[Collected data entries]
One subsystem of 1440772.3 (emmamglass/PATHGENN), a genome-scale metabolic model of Streptococcus pyogenes STAB901: 7 reactions and 9 genes.
The model file names no subsystems; reactions are grouped by the subsystem or pathway that their identifiers have in BiGG, VMH, KEGG or MetaCyc.

1. Udp-N-Acetylmuramoyl-L-Alanyl-D-Glutamate:L-Lysine Gamma-Ligase (Adp-Forming), EC 6.3.2.7
   L-Lysine + ATP + UDP-N-acetylmuramoyl-L-alanyl-D-glutamate -> UDP-N-acetylmuramoyl-L-alanyl-D-glutamyl-L-lysine + ADP + Phosphate + H+  (cytosol)
   Genes: spy:SPy_0388 or spj:MGAS2096_Spy0343

2. Udp-N-Acetylmuramoyl-L-Alanyl-D-Glutamyl-L-Lysine:Alanyl-D-Alanine Ligase (Adp-Forming), EC 6.3.2.10
   UDP-N-acetylmuramoyl-L-alanyl-D-glutamyl-L-lysine + ATP + Ala-Ala <-> UDP-N-acetylmuramoyl-L-alanyl-D-glutamyl-L-lysyl-D-alanyl-D-alanine + ADP + Phosphate + H+  (cytosol)
   Genes: spyo:STAB901_06050 or halk:CUU95_12670 or kim:G3T16_04170

3. Undecaprenyl-diphosphate phosphohydrolase, EC 3.6.1.27
   Bactoprenyl diphosphate + H2O -> Phosphate + 2 H+ + Undecaprenylphosphate  (cytosol)
   Genes: spy:SPy_0280 or sph:MGAS10270_Spy0309

4. Udpmurac(Oyl-L-Ala-D-Gamma-Glu-L-Lys-D-Ala-D-Ala):Undecaprenyl-Phosphate Phospho-N-Acetylmuramoyl-Pentapeptide-Transferase, EC 2.7.8.13
   Undecaprenylphosphate + UDPMurAc(oyl-L-Ala-D-gamma-Glu-L-Lys-D-Ala-D-Ala) <-> MurAc(oyl-L-Ala-D-gamma-Glu-L-Lys-D-Ala-D-Ala)-diphospho- undecaprenol + UMP  (cytosol)
   Genes: spy:SPy_1662

5. Udp-N-Acetylmuramoyl-L-Alanyl-Gamma-D-Glutamyl-Meso-2,6-Diaminopimeloyl-D-Alanyl-D-Alanine:Undecaprenyl-Phosphate Phospho-N-Acetylmuramoyl-Pentapeptide-Transferase, EC 2.7.8.13
   Undecaprenylphosphate + UDP-N-acetylmuramoyl-L-alanyl-D-glutamyl-6-carboxy-L-lysyl-D-alanyl- D-alanine <-> Undecaprenyl-diphospho-N-acetylmuramoyl-L-alanyl-D-glutamyl-meso-2-6-diaminopimeloyl-D-alanyl-D-alanine + UMP  (cytosol)
   Genes: spy:SPy_1662

6. Udp-N-Acetyl-D-Glucosamine:Undecaprenyl-Diphospho-N-Acetylmuramoyl-L-Alanyl-Gamma-D-Glutamyl-Meso-2,6-Diaminopimeloyl-D-Alanyl-D-Alanine 4-Beta-N-Acetylglucosaminlytransferase, EC 2.4.1.227
   Undecaprenyl-diphospho-N-acetylmuramoyl-L-alanyl-D-glutamyl-meso-2-6-diaminopimeloyl-D-alanyl-D-alanine + UDP-N-acetylglucosamine <-> Undecaprenyl-diphospho-N-acetylmuramoyl--N-acetylglucosamine-L-ala-D-glu-meso-2-6-diaminopimeloyl-D-ala-D-ala + UDP  (cytosol)
   Genes: spy:SPy_1524

7. Udp-N-Acetyl-D-Glucosamine:N-Acetyl-Alpha-D-Muramyl(Oyl-L-Ala-Gamma-D-Glu-L-Lys-D-Ala-D-Ala)-Diphosphoundecaprenol 4-Beta-N-Acetylglucosaminlytransferase, EC 2.4.1.227
   UDP-N-acetylglucosamine + MurAc(oyl-L-Ala-D-gamma-Glu-L-Lys-D-Ala-D-Ala)-diphospho- undecaprenol <-> Undecaprenyl-diphospho-N-acetylmuramoyl-(N-acetylglucosamine)-L-alanyl-gamma-D-glutamyl-L-lysyl-D-alanyl-D-alanine + UDP  (cytosol)
   Genes: spy:SPy_1524

Subsystem: Peptidoglycan biosynthesis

PROBLEM TO WORK ON:
Please transcribe the records in full, keeping every word as it is.

YOUR RESPONSE:
One subsystem of 1440772.3 (emmamglass/PATHGENN), a genome-scale metabolic model of Streptococcus pyogenes STAB901: 7 reactions and 9 genes.
The model file names no subsystems; reactions are grouped by the subsystem or pathway that their identifiers have in BiGG, VMH, KEGG or MetaCyc.

1. Udp-N-Acetylmuramoyl-L-Alanyl-D-Glutamate:L-Lysine Gamma-Ligase (Adp-Forming), EC 6.3.2.7
   L-Lysine + ATP + UDP-N-acetylmuramoyl-L-alanyl-D-glutamate -> UDP-N-acetylmuramoyl-L-alanyl-D-glutamyl-L-lysine + ADP + Phosphate + H+  (cytosol)
   Genes: spy:SPy_0388 or spj:MGAS2096_Spy0343

2. Udp-N-Acetylmuramoyl-L-Alanyl-D-Glutamyl-L-Lysine:Alanyl-D-Alanine Ligase (Adp-Forming), EC 6.3.2.10
   UDP-N-acetylmuramoyl-L-alanyl-D-glutamyl-L-lysine + ATP + Ala-Ala <-> UDP-N-acetylmuramoyl-L-alanyl-D-glutamyl-L-lysyl-D-alanyl-D-alanine + ADP + Phosphate + H+  (cytosol)
   Genes: spyo:STAB901_06050 or halk:CUU95_12670 or kim:G3T16_04170

3. Undecaprenyl-diphosphate phosphohydrolase, EC 3.6.1.27
   Bactoprenyl diphosphate + H2O -> Phosphate + 2 H+ + Undecaprenylphosphate  (cytosol)
   Genes: spy:SPy_0280 or sph:MGAS10270_Spy0309

4. Udpmurac(Oyl-L-Ala-D-Gamma-Glu-L-Lys-D-Ala-D-Ala):Undecaprenyl-Phosphate Phospho-N-Acetylmuramoyl-Pentapeptide-Transferase, EC 2.7.8.13
   Undecaprenylphosphate + UDPMurAc(oyl-L-Ala-D-gamma-Glu-L-Lys-D-Ala-D-Ala) <-> MurAc(oyl-L-Ala-D-gamma-Glu-L-Lys-D-Ala-D-Ala)-diphospho- undecaprenol + UMP  (cytosol)
   Genes: spy:SPy_1662

5. Udp-N-Acetylmuramoyl-L-Alanyl-Gamma-D-Glutamyl-Meso-2,6-Diaminopimeloyl-D-Alanyl-D-Alanine:Undecaprenyl-Phosphate Phospho-N-Acetylmuramoyl-Pentapeptide-Transferase, EC 2.7.8.13
   Undecaprenylphosphate + UDP-N-acetylmuramoyl-L-alanyl-D-glutamyl-6-carboxy-L-lysyl-D-alanyl- D-alanine <-> Undecaprenyl-diphospho-N-acetylmuramoyl-L-alanyl-D-glutamyl-meso-2-6-diaminopimeloyl-D-alanyl-D-alanine + UMP  (cytosol)
   Genes: spy:SPy_1662

6. Udp-N-Acetyl-D-Glucosamine:Undecaprenyl-Diphospho-N-Acetylmuramoyl-L-Alanyl-Gamma-D-Glutamyl-Meso-2,6-Diaminopimeloyl-D-Alanyl-D-Alanine 4-Beta-N-Acetylglucosaminlytransferase, EC 2.4.1.227
   Undecaprenyl-diphospho-N-acetylmuramoyl-L-alanyl-D-glutamyl-meso-2-6-diaminopimeloyl-D-alanyl-D-alanine + UDP-N-acetylglucosamine <-> Undecaprenyl-diphospho-N-acetylmuramoyl--N-acetylglucosamine-L-ala-D-glu-meso-2-6-diaminopimeloyl-D-ala-D-ala + UDP  (cytosol)
   Genes: spy:SPy_1524

7. Udp-N-Acetyl-D-Glucosamine:N-Acetyl-Alpha-D-Muramyl(Oyl-L-Ala-Gamma-D-Glu-L-Lys-D-Ala-D-Ala)-Diphosphoundecaprenol 4-Beta-N-Acetylglucosaminlytransferase, EC 2.4.1.227
   UDP-N-acetylglucosamine + MurAc(oyl-L-Ala-D-gamma-Glu-L-Lys-D-Ala-D-Ala)-diphospho- undecaprenol <-> Undecaprenyl-diphospho-N-acetylmuramoyl-(N-acetylglucosamine)-L-alanyl-gamma-D-glutamyl-L-lysyl-D-alanyl-D-alanine + UDP  (cytosol)
   Genes: spy:SPy_1524

Subsystem: Peptidoglycan biosynthesis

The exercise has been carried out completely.